- _AIM OF THE EXERCISE_: Repeat exactly, and only, the lines of the entries below from the one with "Source: GenCC gene-disease" through the one with "An organic thiophosphate", both ends included.

- _Items from a data source_:
***

Organism: Homo sapiens
Source: GenCC gene-disease validity submissions

Genes (1):
- PDE6H (phosphodiesterase 6H): limited (autosomal recessive, Ambry Genetics); strong (autosomal recessive, Labcorp Genetics (formerly Invitae)) PMID:22901948 PMID:25739440; strong (autosomal recessive, G2P) PMID:15629837 PMID:22901948; strong (autosomal recessive, PanelApp Australia) PMID:22901948

Disease: achromatopsia 6
Identifier: MONDO:0012398
Organism: Homo sapiens
Source: Harmonizome dataset CTD Gene-Chemical Interactions
Set type: chemical
Association: gene-chemical associations by manual literature curation
Measurement: association by literature curation

Genes (16):
ABCC1, ACHE, AR, CYP1A1, CYP1A2, CYP2B6, CYP2C9, CYP2E1, CYP3A4, FAAH, LCAT, MGLL, NCEH1, NR1I2, SLC22A2, SLC22A6

Gene list: Fenitrothion
An organic thiophosphate that is O,O-dimethyl O-phenyl phosphorothioate substituted by a methyl group at position 3 and a nitro group at position 4. (Chemical Entities of Biological Interest Ontology, CHEBI_34757)
Link: http://ctdbase.org/detail.go?type=chem&acc=D005278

***

- _ANSWER SPACE_:
Source: GenCC gene-disease validity submissions

Genes (1):
- PDE6H (phosphodiesterase 6H): limited (autosomal recessive, Ambry Genetics); strong (autosomal recessive, Labcorp Genetics (formerly Invitae)) PMID:22901948 PMID:25739440; strong (autosomal recessive, G2P) PMID:15629837 PMID:22901948; strong (autosomal recessive, PanelApp Australia) PMID:22901948

Disease: achromatopsia 6
Identifier: MONDO:0012398
Organism: Homo sapiens
Source: Harmonizome dataset CTD Gene-Chemical Interactions
Set type: chemical
Association: gene-chemical associations by manual literature curation
Measurement: association by literature curation

Genes (16):
ABCC1, ACHE, AR, CYP1A1, CYP1A2, CYP2B6, CYP2C9, CYP2E1, CYP3A4, FAAH, LCAT, MGLL, NCEH1, NR1I2, SLC22A2, SLC22A6

Gene list: Fenitrothion
An organic thiophosphate that is O,O-dimethyl O-phenyl phosphorothioate substituted by a methyl group at position 3 and a nitro group at position 4. (Chemical Entities of Biological Interest Ontology, CHEBI_34757)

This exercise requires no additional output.